HIV-associated lipodystrophy is a syndrome that occurs in individuals with HIV who are being treated with antiretroviral medications (typically protease inhibitors); this treatment results in lipohypertrophy and lipoatrophy in various anatomic locations. Lipohypertrophy is characterized by the presence of a hypertrophied dorsocervical fat pad, circumferential expansion of the neck, breast enlargement, and abdominal visceral fat accumulation. Lipoatrophy is exemplified by peripheral fat wasting with loss of subcutaneous tissue in the face, arms, legs, and buttocks. In addition, this syndrome is associated with hyperlipidemia, insulin resistance, hyperinsulinemia, and hyperglycemia.


  #3

The correct answer is C

With the advent of highly active antiretroviral therapy came the recognition of a fat redistribution syndrome termed HIV lipodystrophy. The mechanism for this disorder is not well understood but may involve a complex interplay between viral infection and antiretroviral therapy.
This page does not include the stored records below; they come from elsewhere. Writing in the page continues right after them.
Gluconeogenesis in Pseudoalteromonas ulvae

Class: Carbohydrate biosynthesis. Proteins placed by automatic annotation (unreviewed entries).

Member: pyruvate, water dikinase (EC 2.7.9.2). Genes: B1199_06835 (A0A244CR41)
  pyruvate + ATP + H2O = phosphoenolpyruvate + AMP + phosphate + 2 H(+) [RHEA:11364]
Member: glucose-6-phosphate isomerase (EC 5.3.1.9). Genes: pgi (B1199_02575, A0A244CU91), pgi (B1199_05110, A0A244CVF8)
  alpha-D-glucose 6-phosphate = beta-D-fructose 6-phosphate [RHEA:11816]
Member: triose-phosphate isomerase (EC 5.3.1.1). Genes: tpiA (B1199_04225, A0A244CV27)
  D-glyceraldehyde 3-phosphate = dihydroxyacetone phosphate [RHEA:18585]
Member: phosphoenolpyruvate carboxykinase (ATP) (EC 4.1.1.49). Genes: pckA (B1199_14640, A0A244CQD0)
  oxaloacetate + ATP = phosphoenolpyruvate + ADP + CO2 [RHEA:18617]
Organism: Amycolatopsis jiangsuensis. Proteins placed by automatic annotation (unreviewed entries).

Member: phosphoenolpyruvate carboxykinase (GTP) (EC 4.1.1.32). Genes: pckG (BJY18_004820, A0A840J115)
  oxaloacetate + GTP = phosphoenolpyruvate + GDP + CO2 [RHEA:10388]
Member: fructose-bisphosphatase (EC 3.1.3.11). Genes: BJY18_004384 (A0A840IZG3), BJY18_004400 (A0A840IZT1), BJY18_005971 (A0A840J0J7)
  beta-D-fructose 1,6-bisphosphate + H2O = beta-D-fructose 6-phosphate + phosphate [RHEA:11064]
Member: triose-phosphate isomerase (EC 5.3.1.1). Genes: tpiA (BJY18_002076, A0A840IPY5)
  D-glyceraldehyde 3-phosphate = dihydroxyacetone phosphate [RHEA:18585]

Pathway: gluconeogenesis (carbohydrate biosynthesis) in Amycolatopsis jiangsuensis.
Gluconeogenesis in Clostridium fallax

Class: Carbohydrate biosynthesis. Proteins placed by automatic annotation (unreviewed entries).

Member: fructose-bisphosphatase (EC 3.1.3.11). Genes: fbp (SAMN05443638_13422, A0A1M4Z0W8)
  beta-D-fructose 1,6-bisphosphate + H2O = beta-D-fructose 6-phosphate + phosphate [RHEA:11064]
Member: glucose-6-phosphate isomerase (EC 5.3.1.9). Genes: pgi (SAMN05443638_1363, A0A1M4Z2T8)
  alpha-D-glucose 6-phosphate = beta-D-fructose 6-phosphate [RHEA:11816]
Member: triose-phosphate isomerase (EC 5.3.1.1). Genes: tpiA (SAMN05443638_101103, A0A1M4SN81)
  D-glyceraldehyde 3-phosphate = dihydroxyacetone phosphate [RHEA:18585]
Member: L-serine ammonia-lyase (EC 4.3.1.17). Genes: SAMN05443638_101172 (A0A1M4STU8)
  L-serine = pyruvate + NH4(+) [RHEA:19169]
Organism: Odoribacter laneus YIT 12061. Proteins placed by automatic annotation (unreviewed entries).

Member: fructose-bisphosphatase (EC 3.1.3.11). Genes: fbp (HMPREF9449_01946, H1DJ74)
  beta-D-fructose 1,6-bisphosphate + H2O = beta-D-fructose 6-phosphate + phosphate [RHEA:11064]
Member: glucose-6-phosphate isomerase (EC 5.3.1.9). Genes: pgi (HMPREF9449_00876, H1DF40)
  alpha-D-glucose 6-phosphate = beta-D-fructose 6-phosphate [RHEA:11816]
Member: triose-phosphate isomerase (EC 5.3.1.1). Genes: tpiA (HMPREF9449_00417, H1DDT1)
  D-glyceraldehyde 3-phosphate = dihydroxyacetone phosphate [RHEA:18585]
Member: phosphoenolpyruvate carboxykinase (ATP) (EC 4.1.1.49). Genes: pckA (HMPREF9449_02865, H1DKS9)
  oxaloacetate + ATP = phosphoenolpyruvate + ADP + CO2 [RHEA:18617]

Pathway: gluconeogenesis (carbohydrate biosynthesis) in Odoribacter laneus YIT 12061.
Organism: Roseivivax lentus. Proteins placed by automatic annotation (unreviewed entries).

Member: glucose-6-phosphate isomerase (EC 5.3.1.9). Genes: pgi (SAMN05421759_10729, A0A1N7N6T7)
  alpha-D-glucose 6-phosphate = beta-D-fructose 6-phosphate [RHEA:11816]
Member: triose-phosphate isomerase (EC 5.3.1.1). Genes: tpiA (SAMN05421759_102549, A0A1N7LBC6)
  D-glyceraldehyde 3-phosphate = dihydroxyacetone phosphate [RHEA:18585]
Member: phosphoenolpyruvate carboxykinase (ATP) (EC 4.1.1.49). Genes: pckA (SAMN05421759_101664, A0A1N7KE38)
  oxaloacetate + ATP = phosphoenolpyruvate + ADP + CO2 [RHEA:18617]
Member: pyruvate carboxylase (EC 6.4.1.1). Genes: SAMN05421759_10889 (A0A1N7NGY4)
  hydrogencarbonate + pyruvate + ATP = oxaloacetate + ADP + phosphate + H(+) [RHEA:20844]

Pathway: gluconeogenesis (carbohydrate biosynthesis) in Roseivivax lentus.
Organism: Ceuthmochares aereus. Proteins placed by automatic annotation (unreviewed entries).

Member: phosphoenolpyruvate carboxykinase (GTP) (EC 4.1.1.32). Genes: Pck1 (CEUAER_R05564, A0A7L4JQW4)
  oxaloacetate + GTP = phosphoenolpyruvate + GDP + CO2 [RHEA:10388]
  L-seryl-[protein] + GTP = O-phospho-L-seryl-[protein] + GDP + H(+) [RHEA:64020]
Member: fructose-bisphosphatase (EC 3.1.3.11). Genes: Fbp1 (CEUAER_R04034, A0A7L4JPT0), Fbp2 (CEUAER_R04035, A0A7L4JQJ0)
  beta-D-fructose 1,6-bisphosphate + H2O = beta-D-fructose 6-phosphate + phosphate [RHEA:11064]
Member: glucose-6-phosphatase (EC 3.1.3.9). Genes: G6pc2 (CEUAER_R11382, A0A7L4JKP5)
  D-glucose 6-phosphate + H2O = D-glucose + phosphate [RHEA:16689]
Member: triose-phosphate isomerase (EC 5.3.1.1); methylglyoxal synthase (EC 4.2.3.3). Genes: Tpi1 (CEUAER_R03631, A0A7L4KCI7)
  D-glyceraldehyde 3-phosphate = dihydroxyacetone phosphate [RHEA:18585]
  dihydroxyacetone phosphate = methylglyoxal + phosphate [RHEA:17937]

Pathway: gluconeogenesis (carbohydrate biosynthesis) in Ceuthmochares aereus.
Organism: Sphingomonas zeae. Proteins placed by automatic annotation (unreviewed entries).

Member: glucose-6-phosphate isomerase (EC 5.3.1.9). Genes: pgi (HP438_08095, A0A7Y6B5C0)
  alpha-D-glucose 6-phosphate = beta-D-fructose 6-phosphate [RHEA:11816]
Member: triose-phosphate isomerase (EC 5.3.1.1). Genes: tpiA (HP438_01995, A0A7Y6B2G2), tpiA (HP438_07835, A0A7Y6EH10)
  D-glyceraldehyde 3-phosphate = dihydroxyacetone phosphate [RHEA:18585]
Member: phosphoenolpyruvate carboxykinase (ATP) (EC 4.1.1.49). Genes: pckA (HP438_11160, A0A7Y6B4Z4)
  oxaloacetate + ATP = phosphoenolpyruvate + ADP + CO2 [RHEA:18617]

Pathway: gluconeogenesis (carbohydrate biosynthesis) in Sphingomonas zeae.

Protease inhibitors are most closely associated with this syndrome, but nucleoside analogues, most notably stavudine, have also been implicated. The syndrome has also developed in patients who have never received antiretroviral therapy. HIV lipodystrophy may be associated with hyperlipidemia and glucose intolerance. Findings of lipodystrophy consist of some combination of fat wasting, primarily involving the face and extremities (lipoatrophy), with fat accumulation in the abdomen (visceral adiposity), breasts (in women), and sometimes in the face and dorsum of the neck (fat accumulation in the face and neck may mimic features of Cushings syndrome). No effective treatment has been identified to date.
There are no findings at this time to support a diagnosis of lymphoma in this patient. HIV wasting is a late-stage complication that is associated with profound and progressive weight loss and cachexia. Although chronic hepatitis C is a possibility, hepatitis would not explain all of this patients physical findings.